We have two identical metal spheres (consider them perfectly spherical!) with radius r, mass m, in the presence of a gravitational field on Earth g - but one of them hangs on a thread of negligible thickness and size, while the other lies motionless on the ground (assume that the ground is rigid and doesn't absorb any heat from anything including the ball). Now, the ball has a heat capacity c, which we can assume to be constant throughout this experiment (of course it won't be, but why torture ourselves here?)
The experimental procedure is as follows: we use a flame to impart E joules of energy to both balls and simply wait.
The question I have for you is: What is the final temperature of both balls? Will they be the same? If yes why? If not, why? [Hint: Of course the final temperature won't be the same!]
Here's another 2 questions for the really psychedelic hardcore Physics lover: Can you work out for me the difference in temperature? Can you also work out the difference in size? [Assume that the ball has a constant expansivity of a]
Working this problem out just demonstrates how intricately thermodynamics is linked to mechanics; indeed, the First Law of Thermodynamics itself embodies the essence of one of the important principles in mechanics, the Principle of Conservation of Energy. :)

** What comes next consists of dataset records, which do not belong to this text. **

Pathway: L-lysine biosynthesis via DAP pathway
Organism: Nitrosomonas europaea (strain ATCC 19718 / CIP 103999 / KCTC 2705 / NBRC 14298)

Class: Amino-acid biosynthesis

Sub-pathway: (S)-tetrahydrodipicolinate from L-aspartate
Step 3 of 4: 4-hydroxy-tetrahydrodipicolinate synthase, gene dapA (NE2403), UniProt Q82SD7, EC 4.3.3.7
  L-aspartate 4-semialdehyde + pyruvate = (2S,4S)-4-hydroxy-2,3,4,5-tetrahydrodipicolinate + H2O + H(+) [RHEA:34171]
  Location: Cytoplasm
  Evidence for the pathway: by sequence model
Step 4 of 4: 4-hydroxy-tetrahydrodipicolinate reductase, gene dapB (NE0614), UniProt Q82WP9, EC 1.17.1.8
  (S)-2,3,4,5-tetrahydrodipicolinate + NAD(+) + H2O = (2S,4S)-4-hydroxy-2,3,4,5-tetrahydrodipicolinate + NADH + H(+) [RHEA:35323]
  (S)-2,3,4,5-tetrahydrodipicolinate + NADP(+) + H2O = (2S,4S)-4-hydroxy-2,3,4,5-tetrahydrodipicolinate + NADPH + H(+) [RHEA:35331]
  Location: Cytoplasm
  Evidence for the pathway: by sequence model

Sub-pathway: LL-2,6-diaminopimelate from (S)-tetrahydrodipicolinate (succinylase route)
Step 1 of 3: 2,3,4,5-tetrahydropyridine-2,6-dicarboxylate N-succinyltransferase, gene dapD (NE2462), UniProt Q82S90, EC 2.3.1.117
  (S)-2,3,4,5-tetrahydrodipicolinate + succinyl-CoA + H2O = (S)-2-succinylamino-6-oxoheptanedioate + CoA [RHEA:17325]
  Location: Cytoplasm
  Evidence for the pathway: by sequence model
Step 3 of 3: Succinyl-diaminopimelate desuccinylase, gene dapE (NE0108), UniProt Q82XY4, EC 3.5.1.18
  N-succinyl-(2S,6S)-2,6-diaminopimelate + H2O = (2S,6S)-2,6-diaminopimelate + succinate [RHEA:22608]
  Cofactors: Zn(2+), Co(2+)
  Function: Catalyzes the hydrolysis of N-succinyl-L,L-diaminopimelic acid (SDAP), forming succinate and LL-2,6-diaminopimelate (DAP), an intermediate involved in the bacterial biosynthesis of lysine and meso-diaminopimelic acid, an essential component of bacterial cell walls.
  Evidence for the pathway: by sequence model

Sub-pathway: DL-2,6-diaminopimelate from LL-2,6-diaminopimelate
Step 1 of 1: Diaminopimelate epimerase, gene dapF (NE1612), UniProt Q82U84, EC 5.1.1.7
  (2S,6S)-2,6-diaminopimelate = meso-2,6-diaminopimelate [RHEA:15393]
  Location: Cytoplasm
  Evidence for the pathway: by sequence model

Well, it's been days, and no one has replied or commented or whatsoever, so I guess it's time to go on and reveal more of the answer to fulfill my own needs and complete the post. This question is a very simple one, as long as one bothers to draw out the initial state and final state of the system - notice that I'm making use of one of the basic concepts in Thermodynamics, the fact that initial and final states determine the change in any state function, and in this case, the temperature of the ball.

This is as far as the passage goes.